## ENTRIES PROVIDED
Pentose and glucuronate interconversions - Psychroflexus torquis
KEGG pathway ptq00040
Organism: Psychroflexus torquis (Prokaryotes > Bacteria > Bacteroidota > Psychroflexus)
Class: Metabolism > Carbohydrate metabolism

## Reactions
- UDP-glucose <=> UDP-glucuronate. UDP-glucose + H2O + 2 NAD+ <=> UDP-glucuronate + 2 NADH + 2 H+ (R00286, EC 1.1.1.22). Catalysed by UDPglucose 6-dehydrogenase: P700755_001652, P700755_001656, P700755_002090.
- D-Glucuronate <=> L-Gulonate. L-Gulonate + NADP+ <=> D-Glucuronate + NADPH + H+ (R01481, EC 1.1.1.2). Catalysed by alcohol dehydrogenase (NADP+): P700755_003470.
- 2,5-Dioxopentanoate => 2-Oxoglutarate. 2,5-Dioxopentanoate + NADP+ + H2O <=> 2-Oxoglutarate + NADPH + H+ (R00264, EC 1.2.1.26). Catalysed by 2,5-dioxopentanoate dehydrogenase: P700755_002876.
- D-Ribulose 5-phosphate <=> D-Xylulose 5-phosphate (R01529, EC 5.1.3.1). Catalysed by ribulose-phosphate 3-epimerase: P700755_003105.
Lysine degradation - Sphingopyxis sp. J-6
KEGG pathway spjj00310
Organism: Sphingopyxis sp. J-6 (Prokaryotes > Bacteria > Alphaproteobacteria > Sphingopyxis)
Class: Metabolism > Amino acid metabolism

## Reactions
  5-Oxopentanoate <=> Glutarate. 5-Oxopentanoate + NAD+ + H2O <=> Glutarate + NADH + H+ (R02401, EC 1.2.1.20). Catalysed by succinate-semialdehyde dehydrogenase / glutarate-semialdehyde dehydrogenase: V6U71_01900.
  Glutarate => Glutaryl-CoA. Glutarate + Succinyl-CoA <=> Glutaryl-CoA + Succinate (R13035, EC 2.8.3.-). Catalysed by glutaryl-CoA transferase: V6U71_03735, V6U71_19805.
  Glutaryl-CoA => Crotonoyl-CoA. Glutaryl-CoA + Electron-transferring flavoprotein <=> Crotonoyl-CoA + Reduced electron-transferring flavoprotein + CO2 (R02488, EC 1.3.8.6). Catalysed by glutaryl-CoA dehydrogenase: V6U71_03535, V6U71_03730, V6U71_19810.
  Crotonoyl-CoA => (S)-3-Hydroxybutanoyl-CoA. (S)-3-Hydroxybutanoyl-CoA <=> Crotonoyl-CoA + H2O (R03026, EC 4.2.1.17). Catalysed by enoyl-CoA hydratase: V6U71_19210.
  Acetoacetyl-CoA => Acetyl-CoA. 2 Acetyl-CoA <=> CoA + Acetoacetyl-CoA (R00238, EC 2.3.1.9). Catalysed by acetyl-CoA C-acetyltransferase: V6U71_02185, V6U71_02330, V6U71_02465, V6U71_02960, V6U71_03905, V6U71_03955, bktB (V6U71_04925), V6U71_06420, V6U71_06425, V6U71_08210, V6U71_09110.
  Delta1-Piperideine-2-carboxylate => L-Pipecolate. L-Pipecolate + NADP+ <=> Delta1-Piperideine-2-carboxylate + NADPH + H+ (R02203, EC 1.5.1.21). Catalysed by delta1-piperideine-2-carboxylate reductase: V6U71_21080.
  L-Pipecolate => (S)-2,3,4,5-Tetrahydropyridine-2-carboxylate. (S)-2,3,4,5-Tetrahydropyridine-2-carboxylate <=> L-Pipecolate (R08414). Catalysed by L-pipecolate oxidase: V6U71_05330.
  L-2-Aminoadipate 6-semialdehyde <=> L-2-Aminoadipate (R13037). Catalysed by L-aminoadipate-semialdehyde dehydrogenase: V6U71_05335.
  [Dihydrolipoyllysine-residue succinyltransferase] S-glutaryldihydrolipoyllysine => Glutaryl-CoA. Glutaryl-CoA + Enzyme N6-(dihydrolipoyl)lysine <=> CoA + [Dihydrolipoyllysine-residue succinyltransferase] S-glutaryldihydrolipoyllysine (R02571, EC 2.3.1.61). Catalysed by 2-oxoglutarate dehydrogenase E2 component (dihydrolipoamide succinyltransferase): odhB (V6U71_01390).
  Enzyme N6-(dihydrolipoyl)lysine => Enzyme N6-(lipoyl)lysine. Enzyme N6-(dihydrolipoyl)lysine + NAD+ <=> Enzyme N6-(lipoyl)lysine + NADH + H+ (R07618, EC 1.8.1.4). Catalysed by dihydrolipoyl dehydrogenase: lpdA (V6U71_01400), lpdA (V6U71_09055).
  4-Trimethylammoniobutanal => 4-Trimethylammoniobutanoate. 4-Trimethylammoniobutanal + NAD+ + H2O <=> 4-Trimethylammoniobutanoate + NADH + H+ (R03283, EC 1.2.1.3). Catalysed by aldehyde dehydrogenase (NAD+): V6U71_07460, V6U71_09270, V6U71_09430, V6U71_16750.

--

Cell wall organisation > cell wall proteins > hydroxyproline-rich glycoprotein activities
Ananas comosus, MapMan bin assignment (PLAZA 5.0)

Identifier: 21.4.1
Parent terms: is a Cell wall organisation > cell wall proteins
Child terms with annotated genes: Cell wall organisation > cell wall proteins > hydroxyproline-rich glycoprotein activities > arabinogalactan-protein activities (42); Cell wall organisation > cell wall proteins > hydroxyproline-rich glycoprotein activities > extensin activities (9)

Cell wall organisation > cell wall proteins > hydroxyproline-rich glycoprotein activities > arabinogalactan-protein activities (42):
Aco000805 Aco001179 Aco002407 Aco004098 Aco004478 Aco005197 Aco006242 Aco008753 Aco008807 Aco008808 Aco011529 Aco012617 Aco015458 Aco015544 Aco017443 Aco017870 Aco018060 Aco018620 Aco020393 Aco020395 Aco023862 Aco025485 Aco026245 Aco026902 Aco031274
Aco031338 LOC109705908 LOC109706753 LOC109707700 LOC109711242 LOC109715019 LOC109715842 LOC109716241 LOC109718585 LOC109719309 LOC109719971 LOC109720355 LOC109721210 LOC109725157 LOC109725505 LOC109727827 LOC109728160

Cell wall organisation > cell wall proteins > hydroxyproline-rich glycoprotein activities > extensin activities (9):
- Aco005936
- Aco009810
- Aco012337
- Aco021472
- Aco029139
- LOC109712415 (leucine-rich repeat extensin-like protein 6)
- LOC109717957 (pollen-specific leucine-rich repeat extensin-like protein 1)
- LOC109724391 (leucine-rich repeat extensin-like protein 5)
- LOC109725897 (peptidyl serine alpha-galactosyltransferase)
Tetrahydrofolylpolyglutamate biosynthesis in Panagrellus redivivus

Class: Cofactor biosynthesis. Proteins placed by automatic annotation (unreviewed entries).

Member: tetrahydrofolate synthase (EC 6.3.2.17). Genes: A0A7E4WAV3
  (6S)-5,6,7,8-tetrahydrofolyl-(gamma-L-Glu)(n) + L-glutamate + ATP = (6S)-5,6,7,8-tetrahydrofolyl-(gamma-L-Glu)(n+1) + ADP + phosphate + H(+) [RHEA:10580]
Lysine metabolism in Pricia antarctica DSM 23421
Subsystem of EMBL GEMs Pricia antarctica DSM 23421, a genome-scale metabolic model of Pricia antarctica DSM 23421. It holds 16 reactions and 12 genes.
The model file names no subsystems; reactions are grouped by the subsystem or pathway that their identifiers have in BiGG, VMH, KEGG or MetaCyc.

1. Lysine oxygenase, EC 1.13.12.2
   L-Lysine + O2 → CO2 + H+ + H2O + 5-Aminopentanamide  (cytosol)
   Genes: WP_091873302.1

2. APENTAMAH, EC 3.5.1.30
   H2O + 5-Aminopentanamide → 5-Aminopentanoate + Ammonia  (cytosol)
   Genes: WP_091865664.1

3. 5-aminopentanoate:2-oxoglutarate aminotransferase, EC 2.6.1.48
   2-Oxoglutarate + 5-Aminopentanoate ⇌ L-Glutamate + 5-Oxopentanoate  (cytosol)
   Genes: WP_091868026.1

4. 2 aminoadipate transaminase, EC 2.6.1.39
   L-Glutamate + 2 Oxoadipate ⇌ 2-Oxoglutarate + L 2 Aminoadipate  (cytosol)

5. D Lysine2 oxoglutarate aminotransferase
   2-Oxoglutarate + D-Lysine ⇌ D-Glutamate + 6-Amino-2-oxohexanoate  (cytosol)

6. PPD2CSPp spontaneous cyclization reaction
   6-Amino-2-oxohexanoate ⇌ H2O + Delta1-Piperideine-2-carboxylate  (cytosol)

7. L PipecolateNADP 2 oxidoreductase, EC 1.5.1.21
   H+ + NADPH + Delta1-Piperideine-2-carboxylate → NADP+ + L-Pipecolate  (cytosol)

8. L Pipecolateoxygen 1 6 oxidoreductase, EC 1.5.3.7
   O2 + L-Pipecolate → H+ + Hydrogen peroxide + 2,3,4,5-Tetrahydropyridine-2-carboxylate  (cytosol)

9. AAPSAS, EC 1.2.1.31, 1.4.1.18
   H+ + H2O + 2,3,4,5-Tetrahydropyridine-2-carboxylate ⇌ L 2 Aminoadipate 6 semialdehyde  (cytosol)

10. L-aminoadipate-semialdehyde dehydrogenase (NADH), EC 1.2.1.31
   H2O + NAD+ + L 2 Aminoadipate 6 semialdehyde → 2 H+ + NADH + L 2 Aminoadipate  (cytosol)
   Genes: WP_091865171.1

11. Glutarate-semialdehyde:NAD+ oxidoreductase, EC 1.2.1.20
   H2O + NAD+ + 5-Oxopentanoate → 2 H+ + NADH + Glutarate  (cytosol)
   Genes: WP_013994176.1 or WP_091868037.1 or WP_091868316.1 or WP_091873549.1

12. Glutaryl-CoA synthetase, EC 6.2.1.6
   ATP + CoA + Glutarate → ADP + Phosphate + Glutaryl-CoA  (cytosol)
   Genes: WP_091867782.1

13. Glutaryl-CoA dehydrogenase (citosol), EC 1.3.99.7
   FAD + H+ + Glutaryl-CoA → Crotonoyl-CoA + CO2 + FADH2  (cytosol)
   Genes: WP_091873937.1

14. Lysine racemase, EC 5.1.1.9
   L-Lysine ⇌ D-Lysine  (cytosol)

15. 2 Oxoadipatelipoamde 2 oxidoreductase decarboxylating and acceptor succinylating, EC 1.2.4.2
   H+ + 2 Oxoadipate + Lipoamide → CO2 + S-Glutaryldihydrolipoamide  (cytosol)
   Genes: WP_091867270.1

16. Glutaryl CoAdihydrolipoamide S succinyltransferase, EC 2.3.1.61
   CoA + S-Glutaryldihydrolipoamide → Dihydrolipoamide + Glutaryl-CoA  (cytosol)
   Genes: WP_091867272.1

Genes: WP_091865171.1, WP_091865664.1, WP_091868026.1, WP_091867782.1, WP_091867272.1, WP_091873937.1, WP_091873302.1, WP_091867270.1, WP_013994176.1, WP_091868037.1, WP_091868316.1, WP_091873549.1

## PROMPT
Looking at the entries above, can you reproduce exactly the lines from the one that holds "Ananas comosus, MapMan" through the one that holds "(6S)-5,6,7,8-tetrahydrofolyl-(gamma-L-Glu)(n) + L-glutamate", and only those?

## ANSWER SECTION
Ananas comosus, MapMan bin assignment (PLAZA 5.0)

Identifier: 21.4.1
Parent terms: is a Cell wall organisation > cell wall proteins
Child terms with annotated genes: Cell wall organisation > cell wall proteins > hydroxyproline-rich glycoprotein activities > arabinogalactan-protein activities (42); Cell wall organisation > cell wall proteins > hydroxyproline-rich glycoprotein activities > extensin activities (9)

Cell wall organisation > cell wall proteins > hydroxyproline-rich glycoprotein activities > arabinogalactan-protein activities (42):
Aco000805 Aco001179 Aco002407 Aco004098 Aco004478 Aco005197 Aco006242 Aco008753 Aco008807 Aco008808 Aco011529 Aco012617 Aco015458 Aco015544 Aco017443 Aco017870 Aco018060 Aco018620 Aco020393 Aco020395 Aco023862 Aco025485 Aco026245 Aco026902 Aco031274
Aco031338 LOC109705908 LOC109706753 LOC109707700 LOC109711242 LOC109715019 LOC109715842 LOC109716241 LOC109718585 LOC109719309 LOC109719971 LOC109720355 LOC109721210 LOC109725157 LOC109725505 LOC109727827 LOC109728160

Cell wall organisation > cell wall proteins > hydroxyproline-rich glycoprotein activities > extensin activities (9):
- Aco005936
- Aco009810
- Aco012337
- Aco021472
- Aco029139
- LOC109712415 (leucine-rich repeat extensin-like protein 6)
- LOC109717957 (pollen-specific leucine-rich repeat extensin-like protein 1)
- LOC109724391 (leucine-rich repeat extensin-like protein 5)
- LOC109725897 (peptidyl serine alpha-galactosyltransferase)
Tetrahydrofolylpolyglutamate biosynthesis in Panagrellus redivivus

Class: Cofactor biosynthesis. Proteins placed by automatic annotation (unreviewed entries).

Member: tetrahydrofolate synthase (EC 6.3.2.17). Genes: A0A7E4WAV3
  (6S)-5,6,7,8-tetrahydrofolyl-(gamma-L-Glu)(n) + L-glutamate + ATP = (6S)-5,6,7,8-tetrahydrofolyl-(gamma-L-Glu)(n+1) + ADP + phosphate + H(+) [RHEA:10580]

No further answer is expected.